A method of controlling quantization according to a state of a buffer for receiving variable length coded data and transmitting the stored data at a constant speed, the occupancy ratio of the buffer being underflow risk range (Uc) and safety range (S). Setting and dividing into three ranges of overflow risk range (Oc); Determining which of the three ranges the current occupancy rate of the buffer belongs to; And controlling the current quantization step to be changed according to a nonlinear functional characteristic curve corresponding to a range to which the current occupancy ratio of the buffer belongs. 2. The nonlinear quantization control according to the buffer state of claim 1, wherein the controlling step controls the variation of the quantization step according to the occupancy ratio of the buffer belonging to the safety range S as a result of the determination.

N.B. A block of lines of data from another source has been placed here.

Alcohol dehydrogenase (butanol) | Nicotinamide adenine dinucleotide + Butanol ⇌ Butanal + H+ + Nicotinamide adenine dinucleotide - reduced | cytosol | 1.1.1, 1.1.1.- | WP_007200958.1 or WP_007201517.1 | -
Aldehyde dehydrogenase (butanal, NAD) | Butanal + H2O + Nicotinamide adenine dinucleotide → Butyrate (n-C4:0) + 2 H+ + Nicotinamide adenine dinucleotide - reduced | cytosol | - | WP_007200585.1 or WP_007201801.1 | -
L-fucose isomerase | D Arabinose ⇌ D-Ribulose | cytosol | 5.3.1.3 | WP_007201093.1 | -
L-arabinose isomerase | L-Arabinose ⇌ L-Ribulose | cytosol | 5.3.1.4 | - | -
L-ribulokinase (L-ribulose) | ATP + L-Ribulose → ADP + H+ + L-Ribulose 5-phosphate | cytosol | 2.7.1.16 | WP_083841964.1 | -
L-ribulose-phosphate 4-epimerase | L-Ribulose 5-phosphate ⇌ D-Xylulose 5-phosphate | cytosol | 5.1.3.4 | - | -
Arginine deiminase | L-Arginine + H2O → L-Citrulline + Ammonium | cytosol | 3.5.3.6 | WP_007200641.1 | -
6-phospho-beta-glucosidase | H2O + 6pgg c → D-Glucose 6-phosphate + D-Glucose | cytosol | - | WP_007201175.1 | -
3,5-cyclic-nucleotide phosphodiesterase | H2O + Cyclic diguanosine monophosphate → H+ + 5-Phosphoguanylyl(3->5)guanosine | cytosol | - | WP_007201440.1 or WP_007201449.1 or WP_040340385.1 or WP_040340745.1 | -
Cytidine hydrolase | Cytidine + H2O → Cytosine + D-Ribose | cytosol | 3.2.2.8 | WP_007201200.1 | -
Ribokinase | ATP + D-Ribose → ADP + H+ + Alpha-D-Ribose 5-phosphate | cytosol | 2.7.1.15 | WP_007203637.1 or WP_050979779.1 | -
Phosphopentomutase | Alpha-D-Ribose 1-phosphate ⇌ Alpha-D-Ribose 5-phosphate | cytosol | 5.4.2, 5.4.2.2, 5.4.2.7 | WP_007200265.1 | -
Ribose 5-phosphate phosphatase | H2O + Alpha-D-Ribose 5-phosphate → Phosphate + D-Ribose | cytosol | - | WP_007201538.1 | -
Deoxyribokinase | ATP + Deoxyribose → 2-Deoxy-D-ribose 5-phosphate + ADP + H+ | cytosol | 2.7.1.15 | WP_007202913.1 or WP_007203637.1 or WP_050979779.1 | -
Deoxyribose-phosphate aldolase | 2-Deoxy-D-ribose 5-phosphate → Acetaldehyde + Glyceraldehyde 3-phosphate | cytosol | 4.1.2.4 | WP_007202868.1 | -
Tagatose-bisphosphate aldolase | D-Tagatose 1,6-biphosphate ⇌ Dihydroxyacetone phosphate + Glyceraldehyde 3-phosphate | cytosol | 4.1.2.40 | - | -
Alkaline phosphatase | Dihydroxyacetone phosphate + H2O → Dihydroxyacetone + Phosphate | cytosol | 3.1.3.2 | WP_007201245.1 or WP_007201622.1 | -
Phosphopentomutase 2 (deoxyribose) | 2-Deoxy-D-ribose 1-phosphate ⇌ 2-Deoxy-D-ribose 5-phosphate | cytosol | 5.4.2.7 | WP_007200265.1 | -
Beta-fructofuranosidase | H2O + Sucrose 6-phosphate → D-Fructose + D-Glucose 6-phosphate | cytosol | 3.2.1.26 | WP_007200564.1 | -
Fructose-1-phosphate kinase | ATP + D-Fructose 1-phosphate → ADP + D-Fructose 1,6-bisphosphate + H+ | cytosol | 2.7.1.56 | WP_007201002.1 | -
A-galactosidase (melibiose) | H2O + Melibiose → D-Galactose + D-Glucose | cytosol | 3.2.1.22 | WP_007202896.1 | -
Galactokinase | ATP + D-Galactose ⇌ ADP + Alpha-D-Galactose 1-phosphate + H+ | cytosol | 2.7.1.6 | WP_007203611.1 | -
Galactitol-1-phosphate dehydrogenase | Galactitol 1-phosphate + Nicotinamide adenine dinucleotide ⇌ H+ + Nicotinamide adenine dinucleotide - reduced + D-Tagatose 6-phosphate | cytosol | 1.1.1.251, 1.1.1. | - | -
Phosphofructokinase | ATP + D-Tagatose 6-phosphate → ADP + H+ + D-Tagatose 1,6-biphosphate | cytosol | 2.7.1.56 | WP_007201966.1 | -
Hydroxypyruvate reductase (NADH) | H+ + Hydroxypyruvate + Nicotinamide adenine dinucleotide - reduced → (R)-Glycerate + Nicotinamide adenine dinucleotide | cytosol | 1.1.1.81 | WP_007203227.1 | -
B-galactosidase | H2O + Lactose → D-Galactose + D-Glucose | cytosol | 3.2.1.23 | WP_007203614.1 | -
Lactaldehyde dehydrogenase | H2O + L-Lactaldehyde + Nicotinamide adenine dinucleotide → 2 H+ + L-Lactate + Nicotinamide adenine dinucleotide - reduced | cytosol | 1.2.1.22 | WP_007200585.1 or WP_007200958.1 or WP_007201801.1 or WP_040340394.1 | -
Maltodextrin glucosidase (maltoheptaose) | H2O + Maltoheptaose → D-Glucose + Maltohexaose | cytosol | 3.2.1.20 | WP_007202982.1 or WP_007202987.1 | -
Maltodextrin glucosidase (maltohexaose) | H2O + Maltohexaose → D-Glucose + Maltopentaose | cytosol | 3.2.1.20 | WP_007202982.1 or WP_007202987.1 | -
Maltodextrin glucosidase (maltopentaose) | H2O + Maltopentaose → D-Glucose + Maltotetraose | cytosol | 3.2.1.74 | WP_007202982.1 or WP_007202987.1 | -
Maltodextrin glucosidase (maltotetraose) | H2O + Maltotetraose → D-Glucose + Maltotriose | cytosol | - | WP_007202982.1 or WP_007202987.1 | -
Maltodextrin glucosidase (maltotriose) | H2O + Maltotriose → D-Glucose + Maltose | cytosol | 3.2.1.20 | WP_007202982.1 or WP_007202987.1 | -
Phenylacetate-CoA ligase | ATP + Coenzyme A + Phenylacetic acid → AMP + Phenylacetyl-CoA + Diphosphate | cytosol | 6.2.1.30 | WP_007201758.1 | -
Ring 1,2-phenylacetyl-CoA epoxidase (NADPH) | H+ + Nicotinamide adenine dinucleotide phosphate - reduced + O2 + Phenylacetyl-CoA → H2O + Nicotinamide adenine dinucleotide phosphate + Ring 1,2-epoxyphenylacetyl-CoA | cytosol | - | - | -
Ring 1,2-epoxyphenylacetyl-CoA isomerase (oxepin-CoA forming) | Ring 1,2-epoxyphenylacetyl-CoA ⇌ 2-oxepin-2(3H)-ylideneacetyl-CoA | cytosol | - | WP_007201751.1 | -
Oxepin-CoA hydrolase/ 3-oxo-5,6-dehydrosuberyl-CoA semialdehyde dehydrogenase (NADP+) | 2-oxepin-2(3H)-ylideneacetyl-CoA + 2 H2O + Nicotinamide adenine dinucleotide phosphate → 3-oxo-5,6-dehydrosuberyl-CoA + 2 H+ + Nicotinamide adenine dinucleotide phosphate - reduced | cytosol | - | - | -
3-oxo-5,6-dehydrosuberyl-CoA thiolase | 3-oxo-5,6-dehydrosuberyl-CoA + Coenzyme A → 2,3-dehydroadipyl-CoA + Acetyl-CoA | cytosol | 2.3.1.223 | WP_007201749.1 and WP_007201751.1 | -
2,3-dehydroadipyl-CoA hydratase | 2,3-dehydroadipyl-CoA + H2O ⇌ (3S)-3-Hydroxyadipyl-CoA | cytosol | 4.2.1.17 | WP_007202437.1 | -
3-hydroxyadipyl-CoA dehydrogenase (NAD+) | (3S)-3-Hydroxyadipyl-CoA + Nicotinamide adenine dinucleotide ⇌ H+ + Nicotinamide adenine dinucleotide - reduced + 3-Oxoadipyl-CoA | cytosol | 1.1.1.35 | - | -
Phosphoglycolate phosphatase | 2-Phosphoglycolate + H2O → Glycolate + Phosphate | cytosol | 3.1.3.18 | WP_007201929.1 | -
Phosphomannomutase | D-Mannose 1-phosphate ⇌ D-Mannose 6-phosphate | cytosol | 5.4.2.8 | WP_007201926.1 | -
Mannose 6-phosphate phosphatase | H2O + D-Mannose 6-phosphate → D-Mannose + Phosphate | cytosol | - | WP_007200691.1 or WP_007201538.1 | -
Hexokinase (D-mannose:ATP) | ATP + D-Mannose → ADP + H+ + D-Mannose 6-phosphate | cytosol | 2.7.1.7 | - | -
Pyruvate synthase | 2-Oxobutanoate + Coenzyme A + Ferredoxin (oxidized form 4:2) ⇌ CO2 + H+ + Propanoyl-CoA + Ferredoxin (reduced form 4:2) | cytosol | - | - | -
4-methyl-2-oxopentaoate dehydrogenase (ferredoxin) | 4-Methyl-2-oxopentanoate + Coenzyme A + Ferredoxin (oxidized form 4:2) ⇌ CO2 + H+ + Isovaleryl-CoA + Ferredoxin (reduced form 4:2) | cytosol | - | - | -
3-methyl-2-oxopentanoate dehydrogenase (ferredoxin) | (S)-3-Methyl-2-oxopentanoate + Coenzyme A + Ferredoxin (oxidized form 4:2) ⇌ CO2 + H+ + 2-Methylbutanoyl-CoA + Ferredoxin (reduced form 4:2) | cytosol | - | - | -
Phosphate acetyltransferase | Phosphate + Propanoyl-CoA → Coenzyme A + Propanoyl phosphate | cytosol | 2.3.1.8 | WP_007203924.1 | -
Propionate kinase | ADP + Propanoyl phosphate ⇌ ATP + Propionate (n-C3:0) | cytosol | 2.7.2.15 | WP_007201984.1 | -
Sucrose hydrolyzing enzyme | H2O + Sucrose → D-Fructose + D-Glucose | cytosol | 3.2.1.48 | WP_007200564.1 or WP_007202987.1 | -
UDPglucose 4-epimerase | UDPglucose ⇌ UDPgalactose | cytosol | 5.1.3.2 | WP_007200723.1 or WP_007200740.1 or WP_007201385.1 or WP_007201464.1 or WP_007203612.1 | -
Uridine hydrolase | H2O + Uridine → D-Ribose + Uracil | cytosol | 3.2.2.3 | WP_007201200.1 | -
L-xylulokinase | ATP + L-Xylulose → ADP + H+ + L-Xylulose 5-phosphate | cytosol | 2.7.1.53 | WP_007203264.1 | -
L-xylulose 5-phosphate 3-epimerase | L-Xylulose 5-phosphate → L-Ribulose 5-phosphate | cytosol | 5.1.3.22 | - | -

Way. The method of claim 1, wherein the controlling of the control unit comprises controlling the variation of the quantization step according to the occupancy of the buffer so that the inflow data of the buffer whose current occupancy of the buffer falls under the underflow risk range Uc is increased. Nonlinear quantization control method according to the buffer state characterized in. The method of claim 1, wherein the controlling step controls the variation of the quantization step according to the occupancy of the buffer so that if the current occupancy of the buffer belongs to the overflow risk range (Oc), the inflow data of the buffer is rapidly reduced. Nonlinear quantization control method according to the buffer state, characterized in that.